• _Extracted records_:
▽

A KEGG organism pathway
Organism: Comamonas flocculans (Prokaryotes > Bacteria > Betaproteobacteria > Comamonas)

[Reaction sequence 1]
1) UDP-N-acetyl-alpha-D-glucosamine => UDP-3-O-(3-hydroxytetradecanoyl)-N-acetylglucosamine. (3R)-3-Hydroxytetradecanoyl-[acyl-carrier protein] + UDP-N-acetyl-alpha-D-glucosamine <=> Acyl-carrier protein + UDP-3-O-(3-hydroxytetradecanoyl)-N-acetylglucosamine (R04567, EC 2.3.1.129). Catalysed by UDP-N-acetylglucosamine acyltransferase: lpxA (FOZ74_01965).
2) UDP-3-O-(3-hydroxytetradecanoyl)-N-acetylglucosamine => UDP-3-O-(3-hydroxytetradecanoyl)-D-glucosamine. UDP-3-O-(3-hydroxytetradecanoyl)-N-acetylglucosamine + H2O <=> UDP-3-O-(3-hydroxytetradecanoyl)-D-glucosamine + Acetate (R04587, EC 3.5.1.108). Catalysed by UDP-3-O-[3-hydroxymyristoyl] N-acetylglucosamine deacetylase: FOZ74_10115.
3) UDP-3-O-(3-hydroxytetradecanoyl)-D-glucosamine => UDP-2,3-bis(3-hydroxytetradecanoyl)glucosamine. UDP-3-O-(3-hydroxytetradecanoyl)-D-glucosamine + (3R)-3-Hydroxytetradecanoyl-[acyl-carrier protein] <=> UDP-2,3-bis(3-hydroxytetradecanoyl)glucosamine + Acyl-carrier protein (R04550, EC 2.3.1.191). Catalysed by UDP-3-O-[3-hydroxymyristoyl] glucosamine N-acyltransferase: lpxD (FOZ74_01975).
4) UDP-2,3-bis(3-hydroxytetradecanoyl)glucosamine => Lipid X. UDP-2,3-bis(3-hydroxytetradecanoyl)glucosamine + H2O <=> UMP + Lipid X (R04549, EC 3.6.1.54). Catalysed by UDP-2,3-diacylglucosamine hydrolase: FOZ74_11045.
5) UDP-2,3-bis(3-hydroxytetradecanoyl)glucosamine + Lipid X => Lipid A disaccharide. UDP-2,3-bis(3-hydroxytetradecanoyl)glucosamine + Lipid X <=> UDP + Lipid A disaccharide (R04606, EC 2.4.1.182). Catalysed by lipid-A-disaccharide synthase: lpxB (FOZ74_01960).
6) Lipid A disaccharide => 2,3,2'3'-Tetrakis(3-hydroxytetradecanoyl)-D-glucosaminyl-1,6-beta-D-glucosamine 1,4'-bisphosphate. ATP + Lipid A disaccharide <=> ADP + 2,3,2'3'-Tetrakis(3-hydroxytetradecanoyl)-D-glucosaminyl-1,6-beta-D-glucosamine 1,4'-bisphosphate (R04657, EC 2.7.1.130). Catalysed by tetraacyldisaccharide 4'-kinase: FOZ74_15815.
7) 2,3,2'3'-Tetrakis(3-hydroxytetradecanoyl)-D-glucosaminyl-1,6-beta-D-glucosamine 1,4'-bisphosphate => 3-Deoxy-D-manno-octulosonyl-lipid IV(A). 2,3,2'3'-Tetrakis(3-hydroxytetradecanoyl)-D-glucosaminyl-1,6-beta-D-glucosamine 1,4'-bisphosphate + CMP-3-deoxy-D-manno-octulosonate <=> 3-Deoxy-D-manno-octulosonyl-lipid IV(A) + CMP (R04658, EC 2.4.99.12). Catalysed by 3-deoxy-D-manno-octulosonic-acid transferase: FOZ74_02080.
8) 3-Deoxy-D-manno-octulosonyl-lipid IV(A) => KDO2-lipid IVA. 3-Deoxy-D-manno-octulosonyl-lipid IV(A) + CMP-3-deoxy-D-manno-octulosonate <=> KDO2-lipid IVA + CMP (R05074, EC 2.4.99.13). Catalysed by 3-deoxy-D-manno-octulosonic-acid transferase: FOZ74_02080.
9) KDO2-lipid IVA => Lauroyl-KDO2-lipid IV(A). Dodecanoyl-[acyl-carrier protein] + KDO2-lipid IVA <=> Lauroyl-KDO2-lipid IV(A) + Acyl-carrier protein (R05146, EC 2.3.1.241). Catalysed by Kdo2-lipid IVA lauroyltransferase/acyltransferase: FOZ74_11870, FOZ74_11875.
10) Lauroyl-KDO2-lipid IV(A) => KDO2-lipid A. Reaction R05075. No gene of this genome is placed on this step.

[Further reactions]
  1-Dephospho-KDO2-lipid A => 1-PEtN-KDO2-lipid A. Phosphatidylethanolamine + 1-Dephospho-KDO2-lipid A <=> Diacylglycerol + 1-PEtN-KDO2-lipid A (R12202, EC 2.7.8.43). Catalysed by lipid A ethanolaminephosphotransferase: FOZ74_03290.
  4'-Dephosphorylated 1-PEtN-KDO-lipid A => H. pylori KDO-lipid A. 4'-Dephosphorylated 1-PEtN-KDO-lipid A + H2O <=> H. pylori KDO-lipid A + (R)-3-(Tetradecanoyloxy)hexadecanoic acid (R12204, EC 3.1.1.-). Catalysed by lipid A 3-O-deacylase: FOZ74_00875.
  Lipid IVB => Deacyl-lipid IVB. Lipid IVB + H2O <=> Deacyl-lipid IVB + (R)-3-Hydroxymyristic acid (R12198, EC 3.1.1.-). Catalysed by lipid A 3-O-deacylase: FOZ74_07515.
  2,3,2'3'-Tetrakis(3-hydroxytetradecanoyl)-D-glucosaminyl-1,6-beta-D-glucosamine 1,4'-bisphosphate => Deacyl-lipid IVA. 2,3,2'3'-Tetrakis(3-hydroxytetradecanoyl)-D-glucosaminyl-1,6-beta-D-glucosamine 1,4'-bisphosphate + H2O <=> Deacyl-lipid IVA + (R)-3-Hydroxymyristic acid (R12199, EC 3.1.1.-). Catalysed by lipid A 3-O-deacylase: FOZ74_07515.
  KDO2-lipid A => KDO2-lipid A 1-(2-aminoethyl diphosphate). Phosphatidylethanolamine + KDO2-lipid A <=> Diacylglycerol + KDO2-lipid A 1-(2-aminoethyl diphosphate) (R11555, EC 2.7.8.43). Catalysed by lipid A ethanolaminephosphotransferase: FOZ74_03290.
  KDO2-lipid A 1-(2-aminoethyl diphosphate) => KDO2-lipid A 1,4'-bis(2-aminoethyl diphosphate). Phosphatidylethanolamine + KDO2-lipid A 1-(2-aminoethyl diphosphate) <=> Diacylglycerol + KDO2-lipid A 1,4'-bis(2-aminoethyl diphosphate) (R11557, EC 2.7.8.43). Catalysed by lipid A ethanolaminephosphotransferase: FOZ74_03290.
  KDO2-lipid A => 3'-O-Deacylated KDO2-lipid A. KDO2-lipid A + H2O <=> 3'-O-Deacylated KDO2-lipid A + (R)-3-(Tetradecanoyloxy)tetradecanoic acid (R12196, EC 3.1.1.-). Catalysed by lipid A 3-O-deacylase: FOZ74_00875.
  Octadecanoyl-[acyl-carrier protein] + H. pylori KDO2-lipid IVA <=> Stearoyl-KDO2-lipid IVA + Acyl-carrier protein (R12193, EC 2.3.1.-). Catalysed by Kdo2-lipid IVA lauroyltransferase/acyltransferase: FOZ74_11870, FOZ74_11875.
  3-Deoxy-D-manno-octulosonyl-lipid IV(A) + CMP-3-deoxy-D-manno-octulosonate <=> Di[3-deoxy-D-manno-octulosonyl]-lipid IV(A) + CMP (R06285, EC 2.4.99.13). Catalysed by 3-deoxy-D-manno-octulosonic-acid transferase: FOZ74_02080.

[Other genes on the map]
  FOZ74_07980: O-antigen ligase family protein [K02847; EC 2.4.99.26]

The pathway described above: Lipopolysaccharide biosynthesis - Comamonas flocculans
KEGG pathway cof00540
Class: Metabolism > Glycan biosynthesis and metabolism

△

• _Problem to work on_:
Only the number is wanted: count the lines of the records that hold the word "Comamonas".

• _Response for this exercise_:
2